* _EXERCISE OBJECTIVE_
Search the records for the word "gamma" and report each line that has it.

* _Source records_
————————
MNXR35070_i | D-alanine zwitterion + UDP-N-acetylmuramoyl-L-alanyl-γ-D-glutamyl-L-lysyl-D-alanine <-> UDP-N-acetylmuramoyl-L-alanyl-gamma-D-glutamyl-L-lysyl-D-alanyl-D-alanine(3-) + H2O | intracellular | 3.4.17.14 | MetaCyc_GI0G_1965_MONOMER or MetaCyc_GI0G_2128_MONOMER | -
MNXR19851_i | D-alanine zwitterion + a N-acetylglucosamine--N-acetylmuramyl-(tetrapeptide) pyrophosphoryl-undecaprenol <-> a lipid II + H2O | intracellular | 3.4.16.4 | MetaCyc_GI0G_1965_MONOMER or MetaCyc_GI0G_2128_MONOMER | -
MNXR61525_i | undecaprenyldiphosphonato-N-acetyl-(N-acetylglucosaminyl)muramoyl-L-alanyl-gamma-D-glutamyl-L-lysyl-D-alanyl-D-alanine + peptidoglycan <-> peptidoglycan + Undecaprenyl diphosphate | intracellular | 2.4.1.129 | - | -
MNXR61699_i | H2O + peptidoglycan <-> N-acetyl-D-glucosamine + a peptidoglycan with cleaved N-acetyl-glucosamine | intracellular | 3.2.1.17 | MetaCyc_GI0G_116_MONOMER | -
MNXR63920_i | H(+) + a peptidoglycan dimer (meso-diaminopimelate containing) + Undecaprenyl diphosphate <-> 2 N-acetylmuramoyl-L-alanyl-D-glutamyl-meso-2,6-diaminopimelyl-D-alanyl-D-alanine-diphosphoundecaprenyl-N-acetylglucosamine | intracellular | 2.4.1.129 | MetaCyc_GI0G_434_MONOMER | -
MNXR62091_i | 2 H(+) + (E)-cinnamoyl-CoA(4-) <-> 3-phenylpropionyl-CoA | intracellular | - | - | -
MNXR24217_i | a peptidoglycan polymer <-> a peptidoglycan polymer with GlcNAc end + a peptidoglycan polymer with 1,6-anhydromuropeptide end | intracellular | 3.2.1.- | MetaCyc_GI0G_818_MONOMER | -
MNXR48354_i | a tRNA pseudouridine38-40 <-> a tRNA uridine38-40 | intracellular | 5.4.99.12 | MetaCyc_GI0G_908_MONOMER or MetaCyc_GI0G_909_MONOMER or MetaCyc_GI0G_912_MONOMER or MetaCyc_GI0G_1324_MONOMER | -
MNXR61880_i | protein polypeptide chain + Arg-tRNA(Arg) <-> tRNA(Arg) + a [protein]-L-arginine | intracellular | 2.3.2.8 | MetaCyc_GI0G_129_MONOMER | -
MNXR63918_i | H2O + 3-trans,5-cis-tetradecadienoyl-CoA <-> H(+) + CoA + 3-trans,5-cis-tetradecadienoate | intracellular | 3.1.2.- | MetaCyc_GI0G_1897_MONOMER | -
MNXR20038_i | a protein with correct disulfide bonds <-> a protein with incorrect disulfide bonds | intracellular | 5.3.4.1 | MetaCyc_GI0G_42_MONOMER | -
MNXR19906_i | cleaved repressor LexA <-> repressor LexA | intracellular | 3.4.21.88 | MetaCyc_GI0G_2563_MONOMER | -
RXN-13908 | 10-formyltetrahydrofolate-4a-carbinolamine: C20H21N7O8 <-> q-10-formyldihydrofolate: C20H19N7O7 + H2O | intracellular | - | MetaCyc_GI0G_704_MONOMER | -
AMINOPARATHION-PHOSPHATASE-RXN | amino-parathion: C10H16NO3PS + H2O <-> H(+) + diethylthiophosphate + 4-aminophenol | intracellular | - | MetaCyc_GI0G_1248_MONOMER | -
MNXR23433_i | H2O + parathion-methyl <-> 2 H(+) + dimethylthiophosphate + 4-nitrophenolate | intracellular | 3.1.8.1 | MetaCyc_GI0G_1248_MONOMER | -
MNXR63919_i | 3-trans,5-cis-tetradecadienoyl-CoA <-> 2-trans,5-cis-tetradecadienoyl-CoA | intracellular | - | - | -
MNXR24269_i | H2O + 2-trans,5-cis-tetradecadienoyl-CoA <-> 3-hydroxy-5-cis-tetradecenoyl-CoA | intracellular | - | MetaCyc_GI0G_260_MONOMER or MetaCyc_GI0G_1218_MONOMER or MetaCyc_GI0G_2323_MONOMER | -
MNXR965_i: Adenosine 3',5'-bisphosphate 3'-phosphohydrolase | H2O + adenosine 3',5'-bisphosphate <-> AMP + phosphate | intracellular | 3.1.3.7 | MetaCyc_GI0G_1237_MONOMER | -
MNXR24228_i | GlcNAc-1,6-anhMurNAc-L-Ala-γ-D-Glu-DAP-D-Ala + H2O <-> N-acetyl-β-D-glucosamine(anhydrous)-N-acetylmuramate + L-alanyl-gamma-D-glutamyl-meso-diaminopimelate-D-alanine | intracellular | 3.5.1.28 | MetaCyc_GI0G_1863_MONOMER or MetaCyc_GI0G_2532_MONOMER | -
MNXR20028_i | a 3'-terminal unsaturated sugar + a 5'-phosphopolynucleotide <-> a DNA containing abasic site | intracellular | 4.2.99.18 | MetaCyc_GI0G_2144_MONOMER | -
MNXR63873_i | single-stranded DNA <-> a short RNA Segment | intracellular | 2.7.7.- | MetaCyc_GI0G_2528_MONOMER | -
MNXR49662_i | cellodextrin <-> cellulose + H2O | intracellular | 3.2.1.4 | MetaCyc_GI0G_860_MONOMER or MetaCyc_GI0G_1232_MONOMER | -
MNXR61899_i | cellulose + UDP <-> cellulose + UDP-D-glucose(2-) | intracellular | 2.4.1.12 | MetaCyc_GI0G_426_MONOMER | -
MNXR9193_i | a tRNA pseudouridine32 <-> a tRNA uridine32 | intracellular | 5.4.99.28 | MetaCyc_GI0G_586_MONOMER | -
————————
* _ANSWER SPACE_
MNXR35070_i | D-alanine zwitterion + UDP-N-acetylmuramoyl-L-alanyl-γ-D-glutamyl-L-lysyl-D-alanine <-> UDP-N-acetylmuramoyl-L-alanyl-gamma-D-glutamyl-L-lysyl-D-alanyl-D-alanine(3-) + H2O | intracellular | 3.4.17.14 | MetaCyc_GI0G_1965_MONOMER or MetaCyc_GI0G_2128_MONOMER | -
MNXR61525_i | undecaprenyldiphosphonato-N-acetyl-(N-acetylglucosaminyl)muramoyl-L-alanyl-gamma-D-glutamyl-L-lysyl-D-alanyl-D-alanine + peptidoglycan <-> peptidoglycan + Undecaprenyl diphosphate | intracellular | 2.4.1.129 | - | -
MNXR24228_i | GlcNAc-1,6-anhMurNAc-L-Ala-γ-D-Glu-DAP-D-Ala + H2O <-> N-acetyl-β-D-glucosamine(anhydrous)-N-acetylmuramate + L-alanyl-gamma-D-glutamyl-meso-diaminopimelate-D-alanine | intracellular | 3.5.1.28 | MetaCyc_GI0G_1863_MONOMER or MetaCyc_GI0G_2532_MONOMER | -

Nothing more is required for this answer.